Lo scisma di Kiev che lacera l’Ortodossia

Lo scisma di Kiev che lacera l’Ortodossia

di Luigi Sandri

Lo sfavillio delle cupole dorate delle basiliche che, a Kiev, parlano anche ai più distratti di Cristianesimo, non farebbe mai immaginare che esse, da alcuni mesi, sono mute testimoni di uno scisma, interno all’Ortodossia, che vede contrapposti due patriarcati.

Quello di Mosca, guidato da Kirill, e quello di Costantinopoli, guidato da Bartolomeo. Una situazione che complica ancor più, sul versante politico, i rapporti tra Ucraina e Russia.
Dopo aver seguito la vicenda in tutta la sua incubazione, sono venuto sulle rive del Dnepr - il fiume che taglia in due la capitale ucraina prima di sfociare nel Mar Nero - per capire meglio l’intricatissima situazione, che affonda le radici in un millennio di storia. Il Cristianesimo, qui, iniziò ufficialmente nel 988, quando il principe Vladimir di Kiev accolse la nuova fede, là portata da missionari provenienti da Costantinopoli. Quando, nel 1240, i mongoli invaderanno la Rus’ (il territorio di Kiev), il suo metropolita, conservando il titolo, troverà rifugio in varie città della Russia, e infine si fisserà a Mosca, fondata da un secolo.

Nel 1453 l’antica Bisanzio sarà conquistata dai turchi ottomani; dunque il patriarcato bizantino viene indebolito, mentre più a Nord cresce la potenza politica e militare di Mosca, il cui vescovo dal 1589 diverrà patriarca di tutte le Russie. Nel 1686 Dionigi IV,  capo della Chiesa di Costantinopoli, trovandosi in difficoltà con il sultano “affida” la metropolia di Kiev a Mosca. E… facciamo un salto: stante l’Urss la Chiesa ortodossa ucraina era un esarcato del patriarcato di Mosca.
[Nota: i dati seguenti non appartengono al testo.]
Sugen kinase 110 (SBK3)
Therapeutic Target Database, literature-reported target

Gene: SBK3
Synonyms: Uncharacterized serine/threonine-protein kinase SBK3; SH3-binding domain kinase family member 3; SGK110
EC number: EC 2.7.11.1
Function: A serine/threonine protein kinase that does not have an activating compound and are either non-specific or their specificity has not been analyzed to date.

Drugs by highest clinical status
Investigative: PMID21967808CR-16 (inhibitor)
# sphingolipid catabolic process

Organism: Rattus norvegicus
Source: Gene Ontology annotations
Aspect: biological process
Evidence codes: IBA biological aspect of ancestor; IEA electronic annotation; ISO sequence orthology; ISS sequence or structural similarity

The chemical reactions and pathways resulting in the breakdown of sphingolipids, any of a class of lipids containing the long-chain amine diol sphingosine or a closely related base (a sphingoid).

Genes annotated directly (4):
- Enpp2 (ectonucleotide pyrophosphatase/phosphodiesterase 2): involved in, ISS; ISO
- Galc (galactosylceramidase): involved in, IEA; ISO
- Sgpl1 (sphingosine-1-phosphate lyase 1): involved in, ISS; IBA; ISO
- Smpd2 (sphingomyelin phosphodiesterase 2): involved in, IBA

Genes annotated directly: involved in, ISO (4):
- Arsa (arylsulfatase A)
- Asah1 (N-acylsphingosine amidohydrolase 1)
- Psap (prosaposin)
- Vps54 (VPS54 subunit of GARP complex)

Further genes annotated to more specific terms (24):
Acer1, Acer2, Acer3, Asah2, Cel, Etnppl, Gba1, Gba2, Gba3, Gla, Glb1, Gm2a, Hexa, Hexb, Lct, Neu1, Neu2, Neu3, Neu4, Smpd1, Smpd3, Smpd4, Smpd5, Smpdl3b

Identifier: GO:0030149
Synonyms: sphingolipid breakdown; sphingolipid catabolism; sphingolipid degradation
Parent terms: is a sphingolipid metabolic process; is a lipid catabolic process
Child terms with annotated genes: sphingomyelin catabolic process (8); glycosphingolipid catabolic process (16); ceramide catabolic process (22); ceramide phosphoethanolamine catabolic process (1)
Organism: Drosophila melanogaster
Source: FlyBase phenotype annotations (phenotypic class, or the anatomical structure affected)

Genes whose perturbation gives this phenotype (1):
- LanA (Laminin A): LanA<9-32> (embryonic stage) PMID:7781902

Phenotype: muscle cell of abdominal 1 ventral oblique muscle 4
Any muscle cell (FBbt:00005074) that is part of some abdominal 1 ventral oblique muscle 4 (FBbt:00058489).
Identifier: FBbt:00000668
Synonyms: A1 VO4 cell
Parent terms: is a muscle cell of ventral oblique muscle 4; part of abdominal 1 ventral oblique muscle 4
thiamine diphosphate biosynthetic process
Arabidopsis thaliana, Gene Ontology annotations

The chemical reactions and pathways resulting in the formation of thiamine diphosphate, a derivative of thiamine (vitamin B1) which acts as a coenzyme in a range of processes including the Krebs cycle.

Identifier: GO:0009229
Synonyms: thiamin diphosphate biosynthetic process; thiamin pyrophosphate biosynthesis; thiamin pyrophosphate biosynthetic process; thiamine diphosphate anabolism; thiamine diphosphate biosynthesis; thiamine diphosphate formation
Parent terms: is a thiamine diphosphate metabolic process; is a thiamine-containing compound biosynthetic process; is a organophosphate biosynthetic process
Aspect: biological process
Evidence codes: IBA biological aspect of ancestor; IDA direct assay; IEA electronic annotation

Genes annotated directly (3):
- AT4G29530 (Pyridoxal phosphate phosphatase-related protein): acts upstream of or within, IDA PMID:26537753
- TPK2 (thiamine pyrophosphokinase 2): involved in, IEA; IBA
- TPK1 (thiamine pyrophosphokinase1): involved in, IEA; IBA

Genes annotated directly: involved in, IEA (4):
- AT3G16990 (heme oxygenase-like, multi-helical)
- AT3G24030 (hydroxyethylthiazole kinase family protein)
- TH1 (thiamine biosynthesis protein)
- THIC (thiaminC)
Relations of Homo sapiens HSP90AB3P in curated interaction databases, through Pathway Commons

HSP90AB3P interacts with AGO3 (IntAct/BioGRID) [PMID 26186194, 28514442, 33961781]; AKT1 (IntAct/BioGRID) [PMID 31980649]; AKT3 (IntAct/BioGRID) [PMID 28514442, 33961781]; AMHR2 (BioGRID) [PMID 33961781]; ANKMY2 (IntAct/BioGRID) [PMID 28514442, 33961781]; ANLN (BioGRID) [PMID 31586073]; ARAF (IntAct/BioGRID) [PMID 31980649]; AURKB (BioGRID) [PMID 31586073]; AURKC (IntAct/BioGRID) [PMID 26186194, 28514442, 33961781]; AXL (IntAct/BioGRID) [PMID 31980649]; BLK (IntAct/BioGRID) [PMID 31980649]; BMX (IntAct/BioGRID) [PMID 31980649]; BRAF (IntAct/BioGRID) [PMID 31980649]; BTK (IntAct/BioGRID) [PMID 28514442, 33961781]; CAMK4 (IntAct/BioGRID) [PMID 32707033]; CCDC117 (BioGRID) [PMID 33961781]; CDC37 (BioGRID) [PMID 33961781]; CDK11A (IntAct/BioGRID) [PMID 28514442, 33961781]; CDK13 (IntAct/BioGRID) [PMID 26186194, 28514442, 33961781]; CDK15 (IntAct/BioGRID) [PMID 26186194, 28514442, 33961781]; CDK4 (IntAct/BioGRID) [PMID 26186194, 28514442, 33961781]; CDK7 (IntAct/BioGRID) [PMID 26186194, 28514442, 33961781]; CDK9 (IntAct/BioGRID) [PMID 26186194, 28514442, 33961781]; CDKL1 (IntAct/BioGRID) [PMID 28514442, 33961781]; CDKL4 (IntAct/BioGRID) [PMID 26186194, 28514442, 33961781].
HSP90AB3P interacts with CHMP4B (BioGRID) [PMID 31586073]; CHMP4C (BioGRID) [PMID 31586073]; CIT (BioGRID) [PMID 31586073]; CLK3 (IntAct/BioGRID) [PMID 28514442, 33961781]; CLTA (BioGRID) [PMID 35271311]; COX15 (IntAct) [PMID 29128334]; CRY2 (BioGRID) [PMID 25756610]; CUL3 (IntAct/BioGRID) [PMID 26949739]; DDX39A (BioGRID) [PMID 32393512]; DLD (IntAct) [PMID 29128334]; DLST (IntAct) [PMID 29128334]; DNM1L (IntAct) [PMID 29128334]; EGFR (IntAct/BioGRID) [PMID 31980649]; ESR2 (IntAct) [PMID 25604459]; FGFR1 (IntAct/BioGRID) [PMID 31980649]; FGR (IntAct/BioGRID) [PMID 31980649]; FTL (BioGRID) [PMID 22939629]; FYN (IntAct/BioGRID) [PMID 28514442, 33961781]; GBP2 (IntAct/BioGRID) [PMID 28514442, 33961781]; GPAT2 (BioGRID) [PMID 33961781]; GRK7 (BioGRID) [PMID 33961781]; GUCY2D (BioGRID) [PMID 33961781]; HCK (IntAct/BioGRID) [PMID 31980649]; HSD17B10 (IntAct) [PMID 29128334]; HSP90AA1 (BioGRID) [PMID 22939629, 33961781].
HSP90AB3P interacts with HSP90AB1 (BioGRID) [PMID 33961781]; INSRR (BioGRID) [PMID 33961781]; ITK (IntAct/BioGRID) [PMID 28514442, 33961781]; JUN (IntAct) [PMID 25609649]; KIAA1549 (BioGRID) [PMID 31980649]; KIF14 (BioGRID) [PMID 31586073]; KIF23 (BioGRID) [PMID 31586073]; LARP7 (BioGRID) [PMID 29845934]; LCK (IntAct/BioGRID) [PMID 31980649]; LYN (IntAct/BioGRID) [PMID 31980649]; MAP1B (BioGRID) [PMID 35777956]; MAP2K2 (IntAct/BioGRID) [PMID 28514442, 33961781]; MTMR8 (BioGRID) [PMID 28675297]; MYLK2 (IntAct/BioGRID) [PMID 31980649]; MYLK4 (IntAct/BioGRID) [PMID 26186194, 28514442, 33961781]; NEK4 (IntAct/BioGRID) [PMID 27173435]; NFKB1 (IntAct) [PMID 25609649]; NME1 (IntAct/BioGRID) [PMID 31980649]; NUAK2 (IntAct/BioGRID) [PMID 28514442, 33961781]; PDHA1 (IntAct) [PMID 29128334]; PINK1 (BioGRID) [PMID 33961781]; PLD2 (BioGRID) [PMID 35007762]; PLEKHA4 (BioGRID) [PMID 31091453]; PRKCE (BioGRID) [PMID 33961781]; PTGES3 (BioGRID) [PMID 33961781].
HSP90AB3P interacts with PTK6 (IntAct/BioGRID) [PMID 31980649]; RAF1 (IntAct/BioGRID) [PMID 31980649, 37045861]; RECQL4 (BioGRID) [PMID 29229926]; RICTOR (BioGRID) [PMID 35973513]; RPS6KA4 (BioGRID) [PMID 33961781]; RUFY1 (BioGRID) [PMID 36282215]; SDHA (IntAct) [PMID 29128334]; SGK2 (BioGRID) [PMID 33961781]; SMYD3 (IntAct/BioGRID) [PMID 26186194, 28514442, 33961781]; SOAT1 (IntAct) [PMID 29128334]; SOCS1 (IntAct/BioGRID) [PMID 31980649]; SOD1 (IntAct) [PMID 29128334]; SOX2 (BioGRID) [PMID 34732716]; SPRTN (BioGRID) [PMID 33567341]; SRMS (BioGRID) [PMID 33961781]; STIP1 (IntAct/BioGRID) [PMID 28514442, 33961781]; STK11 (IntAct/BioGRID) [PMID 28514442, 33961781]; STK35 (IntAct/BioGRID) [PMID 28514442, 33961781]; TFCP2 (BioGRID) [PMID 31501420]; TNK2 (IntAct/BioGRID) [PMID 28514442, 31980649, 33961781]; TSSK6 (BioGRID) [PMID 33961781]; TTC4 (IntAct/BioGRID) [PMID 26186194, 28514442, 33961781]; UBL4A (BioGRID) [PMID 23246001]; UNC45B (BioGRID) [PMID 33961781]; USP11 (BioGRID) [PMID 33567341].
HSP90AB3P interacts with VAMP5 (BioGRID) [PMID 33961781]; VDAC1 (IntAct) [PMID 29128334]; WWOX (BioGRID) [PMID 30619736]; YAP1 (BioGRID) [PMID 31501420]; YES1 (IntAct/BioGRID) [PMID 28514442, 31980649, 33961781].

Ma, dopo il crollo dell’Unione sovietica (1991) la Chiesa ortodossa ucraina si spacca in tre parti: una, la maggiore, legata a Mosca; l’autoproclamato patriarcato di Kiev; una piccola Chiesa autocefala (indipendente). Ebbene,  Bartolomeo, malgrado la ferma opposizione di Kirill, ha favorito - nel gennaio scorso - la creazione di una nuova Chiesa ortodossa  autocefala dell’Ucraina (COU), di cui però non fa parte quella legata a Mosca, la quale, inoltre, considera “scismatica” la neonata. Kirill ha deciso, quindi, di tagliare la comunione eucaristica con Costantinopoli: insomma, i due patriarcati sono in stato di scisma.

Intanto, i greco-cattolici ucraini (chiamati “uniati” dagli ortodossi) guardano con simpatia la nuova arrivata, e puntano a  dialogare con essa. Religione a parte, sullo sfondo incombe un colossale problema politico: gli “uniati”, e la COU - oltre al governo di Kiev - accusano la Russia per avere, nel 2014, occupato e annesso la Crimea; ma Putin difende la scelta, ricordando che fino al 1954 quella penisola era russa, e non ucraina; e il patriarcato russo sta con lui.

Il “puzzle” politico-religioso dell’Ucraina, per ora  irrisolvibile (come a Kiev mi hanno confermato vescovi delle varie Chiese), getta la sua ombra nera sull’intera Ortodossia, e la fa tremare. Infatti, i duecento milioni di ortodossi sparsi nel mondo dovranno prima o poi scegliere tra Mosca e Costantinopoli. Lo scisma rischia di diventare cancrena.